** Dataset items **
Pathway: Phosphotransferase system (PTS) - Neisseria meningitidis H44/76 (serogroup B)
KEGG pathway nmh02060
Organism: Neisseria meningitidis H44/76 (serogroup B) (Prokaryotes > Bacteria > Betaproteobacteria > Neisseria)
Class: Environmental Information Processing > Membrane transport

Interactions and regulation (reference wiring, genes placed by orthology):
  NMBH4476_1989 [ptsI] activates NMBH4476_1990 [ptsH] by phosphorylation.
  NMBH4476_1990 [ptsH] activates NMBH4476_1991 [manXa] by phosphorylation.
  NMBH4476_1991 [manXa] is linked to D-Mannose 6-phosphate (relation type not given).
  D-Mannose is linked to NMBH4476_1991 [manXa] (relation type not given).
  Nitrogen is linked to ptsN (relation type not given).

Genes:
  NMBH4476_1989: phosphoenolpyruvate-protein phosphotransferase [K08483; EC 2.7.3.9]
  NMBH4476_1990: phosphocarrier protein HPr [K02784]
  NMBH4476_1991: PTS system, IIA component domain protein [K02793; EC 2.7.1.191]
  ptsN (NMBH4476_1450): PTS IIA-like nitrogen-regulatory protein PtsN [K02806; EC 2.7.1.-]
Zymoseptoria_tritici_st99ch_3d1_gca_900184105.ST99CH_3D1-O--79.24207427904297 (icakin/zt-temperature-prothioconazole): Alanine, aspartate and glutamate metabolism
Organism: Zymoseptoria tritici
7 reactions and 4 genes.
The model file names no subsystems; reactions are grouped by the subsystem or pathway that their identifiers have in BiGG, VMH, KEGG or MetaCyc.

1. L-Aspartate:2-oxoglutarate aminotransferase (2.6.1.1)
   L-glutamate + oxaloacetate(2-) <=> 2-oxoglutarate + L-aspartate  (mitochondrion)
   Genes: SMR44730 or SMR54324
   KEGG R00355

2. L-Aspartate:2-oxoglutarate aminotransferase (2.6.1.1)
   L-glutamate + oxaloacetate(2-) <=> 2-oxoglutarate + L-aspartate  (peroxisome)
   Genes: SMR44730 or SMR54324
   KEGG R00355

3. 4-aminobutanoate:pyruvate aminotransferase (2.6.1.96)
   L-alanine zwitterion + succinicate semialdehyde(1-) <=> 4-aminobutanoate + pyruvate + H+  (cytosol)
   KEGG R10178

4. L-glutamate:NAD+ oxidoreductase (transaminating) (1.4.1.14)
   2-oxoglutarate + L-glutamine zwitterion + H+ + NADH(2-) => 2 L-glutamate + NAD(1-)  (cytosol)
   Genes: SMR62865
   KEGG R00093

5. L-Aspartate:2-oxoglutarate aminotransferase (2.6.1.1)
   L-glutamate + oxaloacetate(2-) <=> 2-oxoglutarate + L-aspartate  (cytosol)
   Genes: SMR44730 or SMR54324
   KEGG R00355

6. L-glutamate:NADP+ oxidoreductase (deaminating) (1.4.1.3|1.4.1.4|1.4.1.13)
   2-oxoglutarate + H+ + NADPH(4-) + ammonium => L-glutamate + H2O + NADP(3-)  (cytosol)
   Genes: SMR62865
   KEGG R00248

7. L-Glutamate:ammonia ligase (ADP-forming) (6.3.1.2)
   ATP(4-) + L-glutamate + ammonium => ADP(3-) + L-glutamine zwitterion + H+ + phosphate  (cytosol)
   Genes: SMR44198
   KEGG R00253
MAR02073 | 2-hydroxyestrone-4-S-glutathione ⇌ estrone-2,3-quinone + GSH | mitochondria | 2.5.1.18 | MGST1 or GSTO2 or GSTP1 or MGST2 or GSTT2 or GSTZ1 or GSTT2B or GSTM1 or GSTM5 or GSTM3 or MGST3 or GSTO1 or HPGDS or GSTM4 or GSTA4 or GSTA3 or GSTA5 or GSTK1 or GSTM2 or GSTA1 or GSTA2 | 9380738
MAR02084 | 4-hydroxyestrone-2-S-glutathione ⇌ estrone-3,4-quinone + GSH | mitochondria | 2.5.1.18 | MGST1 or GSTO2 or GSTP1 or MGST2 or GSTT2 or GSTZ1 or GSTT2B or GSTM1 or GSTM5 or GSTM3 or MGST3 or GSTO1 or HPGDS or GSTM4 or GSTA4 or GSTA3 or GSTA5 or GSTK1 or GSTM2 or GSTA1 or GSTA2 | 9380738, 12119004, 12119004, 12119004, 9380738, 12119004, 9380738, 9380738
MAR02096 | 17beta-estradiol-3,4-quinone + GSH ⇌ 4-hydroxy-17beta-estradiol-2-S-glutathione | mitochondria | 2.5.1.18 | MGST1 or GSTO2 or GSTP1 or MGST2 or GSTT2 or GSTZ1 or GSTT2B or GSTM1 or GSTM5 or GSTM3 or MGST3 or GSTO1 or HPGDS or GSTM4 or GSTA4 or GSTA3 or GSTA5 or GSTK1 or GSTM2 or GSTA1 or GSTA2 | 12119004, 9380738, 9380738, 12119004, 9380738, 12119004, 9380738, 12119004
MAR02107 | 17beta-estradiol-2,3-quinone + GSH ⇌ 2-hydroxy-17beta-estradiol-4-S-glutathione | mitochondria | 2.5.1.18 | MGST1 or GSTO2 or GSTP1 or MGST2 or GSTT2 or GSTZ1 or GSTT2B or GSTM1 or GSTM5 or GSTM3 or MGST3 or GSTO1 or HPGDS or GSTM4 or GSTA4 or GSTA3 or GSTA5 or GSTK1 or GSTM2 or GSTA1 or GSTA2 | 9705753
MAR02111 | 17beta-estradiol-2,3-quinone + GSH ⇌ 2-hydroxy-17beta-estradiol-1-S-glutathione | mitochondria | 2.5.1.18 | MGST1 or GSTO2 or GSTP1 or MGST2 or GSTT2 or GSTZ1 or GSTT2B or GSTM1 or GSTM5 or GSTM3 or MGST3 or GSTO1 or HPGDS or GSTM4 or GSTA4 or GSTA3 or GSTA5 or GSTK1 or GSTM2 or GSTA1 or GSTA2 | 9380738
MAR02070 | 2-hydroxyestrone-1-S-glutathione ⇌ estrone-2,3-quinone + GSH | endoplasmic reticulum | 2.5.1.18 | MGST1 or GSTO2 or GSTP1 or MGST2 or GSTT2 or GSTZ1 or GSTT2B or GSTM1 or GSTM5 or GSTM3 or MGST3 or GSTO1 or HPGDS or GSTM4 or GSTA4 or GSTA3 or GSTA5 or GSTK1 or GSTM2 or GSTA1 or GSTA2 | 9380738, 12119004, 12119004, 12119004, 12119004, 9380738, 9380738, 9380738
MAR02074 | 2-hydroxyestrone-4-S-glutathione ⇌ estrone-2,3-quinone + GSH | endoplasmic reticulum | 2.5.1.18 | MGST1 or GSTO2 or GSTP1 or MGST2 or GSTT2 or GSTZ1 or GSTT2B or GSTM1 or GSTM5 or GSTM3 or MGST3 or GSTO1 or HPGDS or GSTM4 or GSTA4 or GSTA3 or GSTA5 or GSTK1 or GSTM2 or GSTA1 or GSTA2 | 9380738
MAR02085 | 4-hydroxyestrone-2-S-glutathione ⇌ estrone-3,4-quinone + GSH | endoplasmic reticulum | 2.5.1.18 | MGST1 or GSTO2 or GSTP1 or MGST2 or GSTT2 or GSTZ1 or GSTT2B or GSTM1 or GSTM5 or GSTM3 or MGST3 or GSTO1 or HPGDS or GSTM4 or GSTA4 or GSTA3 or GSTA5 or GSTK1 or GSTM2 or GSTA1 or GSTA2 | 9380738, 12119004, 12119004, 12119004, 9380738, 12119004, 9380738, 9380738
MAR02097 | 17beta-estradiol-3,4-quinone + GSH ⇌ 4-hydroxy-17beta-estradiol-2-S-glutathione | endoplasmic reticulum | 2.5.1.18 | MGST1 or GSTO2 or GSTP1 or MGST2 or GSTT2 or GSTZ1 or GSTT2B or GSTM1 or GSTM5 or GSTM3 or MGST3 or GSTO1 or HPGDS or GSTM4 or GSTA4 or GSTA3 or GSTA5 or GSTK1 or GSTM2 or GSTA1 or GSTA2 | 12119004, 9380738, 9380738, 12119004, 9380738, 12119004, 9380738, 12119004
MAR02108 | 17beta-estradiol-2,3-quinone + GSH ⇌ 2-hydroxy-17beta-estradiol-4-S-glutathione | endoplasmic reticulum | 2.5.1.18 | MGST1 or GSTO2 or GSTP1 or MGST2 or GSTT2 or GSTZ1 or GSTT2B or GSTM1 or GSTM5 or GSTM3 or MGST3 or GSTO1 or HPGDS or GSTM4 or GSTA4 or GSTA3 or GSTA5 or GSTK1 or GSTM2 or GSTA1 or GSTA2 | 9705753
AGORA2 Salmonella enterica subsp enterica serovar Newport str SL254: Biotin metabolism
Organism: Salmonella enterica subsp enterica serovar Newport str SL254
19 reactions and 13 genes.

1. 8-amino-7-oxononanoate synthase, EC 2.3.1.47
   L-alanine + H+ + Pimeloyl-CoA <=> 8-Amino-7-oxononanoate + CO2 + CoA  (cytosol)
   MetaNetX MNXR733

2. adenosylmethionine-8-amino-7-oxononanoate transaminase, EC 2.6.1.62
   8-Amino-7-oxononanoate + S-Adenosyl-L-methionine <=> S-Adenosyl-4-methylthio-2-oxobutanoate + 7,8-Diaminononanoate  (cytosol)
   Genes: 423368.8.974.peg
   MetaNetX MNXR700

3. dethiobiotin synthase, EC 6.3.3.3
   ATP + CO2 + 7,8-Diaminononanoate => ADP + Dethiobiotin + 3 H+ + phosphate  (cytosol)
   Genes: 423368.8.1710.peg or 423368.8.978.peg
   MetaNetX MNXR1455

4. Biotin synthase, EC 2.8.1.6
   S-Adenosyl-L-methionine + Dethiobiotin + Sulfur => Biotin + 5-Deoxyadenosine + H+ + L-methionine  (cytosol)
   Genes: 423368.8.975.peg
   MetaNetX MNXR81823

5. Biotin-amide amidohydrolase
   Biotin amide + H2O <=> Biotin + Ammonium  (cytosol)
   Genes: MB33_RS01460 or WP_000800208.1

6. Biotin sulfoxide reductase, EC 1.-.-.-
   d-biotin d-sulfoxide + H+ + NADH => Biotin + H2O + NAD+  (cytosol)
   Genes: MB33_RS21505 or WP_000148471.1
   MetaNetX MNXR26767

7. Biotin sulfoxide reductase, EC 1.-.-.-
   d-biotin d-sulfoxide + H+ + NADPH => Biotin + H2O + NADP+  (cytosol)
   Genes: WP_000148471.1 or MB33_RS21505
   MetaNetX MNXR26768

8. biotin-carboxyl-carrier-protein:carbon-dioxide ligase (ADP-forming)
   Holocarboxylase (biotin covalent bound to Lys residue of apoC) + ATP + Bicarbonate => ADP + Carboxybiotin-carboxyl-carrier protein + H+ + phosphate  (cytosol)
   Genes: (MB33_RS01835 and MB33_RS01830 and unknown gene and MB33_RS01545) or WP_000815601.1

9. Biotinidase (Biotin), EC 3.5.1.12
   Biocytin + H2O => Biotin + L-lysine  (cytosol)
   Genes: MB33_RS01460 or WP_000800208.1
   MetaNetX MNXR96331

10. Malonyl-CoA methyltransferase BioC, EC 2.1.1.197
   S-Adenosyl-L-methionine + Malonyl-CoA => S-Adenosyl-L-homocysteine + Malonyl-CoA methyl ester  (cytosol)

11. Malonyl-CoA condensation catalyzed by FabH
   H+ + Malonyl-[acyl-carrier protein] + Malonyl-CoA methyl ester => 3-ketoglutaryl-ACP methyl ester + CO2 + CoA  (cytosol)

12. 3-ketoacyl-ACP-reductase (FabG)
   3-ketoglutaryl-ACP methyl ester + H+ + NADPH => 3-hydroxyglutaryl-ACP methyl ester + NADP+  (cytosol)

13. 3-hydroxyacyl-ACP-dehydratase (FabZ)
   3-hydroxyglutaryl-ACP methyl ester => Enoylglutaryl-ACP methyl ester + H2O  (cytosol)

14. Enoyl-ACP-reductase (FabI)
   Enoylglutaryl-ACP methyl ester + H+ + NADPH => Glutaryl-ACP methyl ester + NADP+  (cytosol)

15. Glutaryl-ACP condensation catalyzed by FabB or FabF
   Glutaryl-ACP methyl ester + H+ + Malonyl-[acyl-carrier protein] => 3-ketopimeloyl-ACP methyl ester + acyl carrier protein + CO2  (cytosol)

16. 3-ketoacyl-ACP-reductase (FabG)
   3-ketopimeloyl-ACP methyl ester + H+ + NADPH => 3-hydroxypimeloyl-ACP methyl ester + NADP+  (cytosol)

17. 3-hydroxyacyl-ACP-dehydratase (FabZ)
   3-hydroxypimeloyl-ACP methyl ester => Enoylpimeloyl-ACP methyl ester + H2O  (cytosol)

18. Enoyl-ACP-reductase (FabI)
   Enoylpimeloyl-ACP methyl ester + H+ + NADPH => NADP+ + Pimeloyl-ACP methyl ester  (cytosol)

19. Cleavage of ester from pimeloyl-ACP methyl ester (BioH), EC 3.1.1.85
   H2O + Pimeloyl-ACP methyl ester => H+ + methanol + Pimeloyl-ACP  (cytosol)
   Genes: 423368.8.3805_4.peg

Genes: 423368.8.974.peg, MB33_RS01460, WP_000800208.1, MB33_RS21505, WP_000148471.1, MB33_RS01835, MB33_RS01830, MB33_RS01545, WP_000815601.1, 423368.8.975.peg, 423368.8.1710.peg, 423368.8.978.peg, 423368.8.3805_4.peg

** WORK REQUIRED **
With the line that has "AGORA2 Salmonella enterica" as the first and the line that has "Genes: 423368.8.1710.peg or" as the last, repeat exactly that run of lines above and no more.

** OUTPUT FOR THIS EXERCISE **
AGORA2 Salmonella enterica subsp enterica serovar Newport str SL254: Biotin metabolism
Organism: Salmonella enterica subsp enterica serovar Newport str SL254
19 reactions and 13 genes.

1. 8-amino-7-oxononanoate synthase, EC 2.3.1.47
   L-alanine + H+ + Pimeloyl-CoA <=> 8-Amino-7-oxononanoate + CO2 + CoA  (cytosol)
   MetaNetX MNXR733

2. adenosylmethionine-8-amino-7-oxononanoate transaminase, EC 2.6.1.62
   8-Amino-7-oxononanoate + S-Adenosyl-L-methionine <=> S-Adenosyl-4-methylthio-2-oxobutanoate + 7,8-Diaminononanoate  (cytosol)
   Genes: 423368.8.974.peg
   MetaNetX MNXR700

3. dethiobiotin synthase, EC 6.3.3.3
   ATP + CO2 + 7,8-Diaminononanoate => ADP + Dethiobiotin + 3 H+ + phosphate  (cytosol)
   Genes: 423368.8.1710.peg or 423368.8.978.peg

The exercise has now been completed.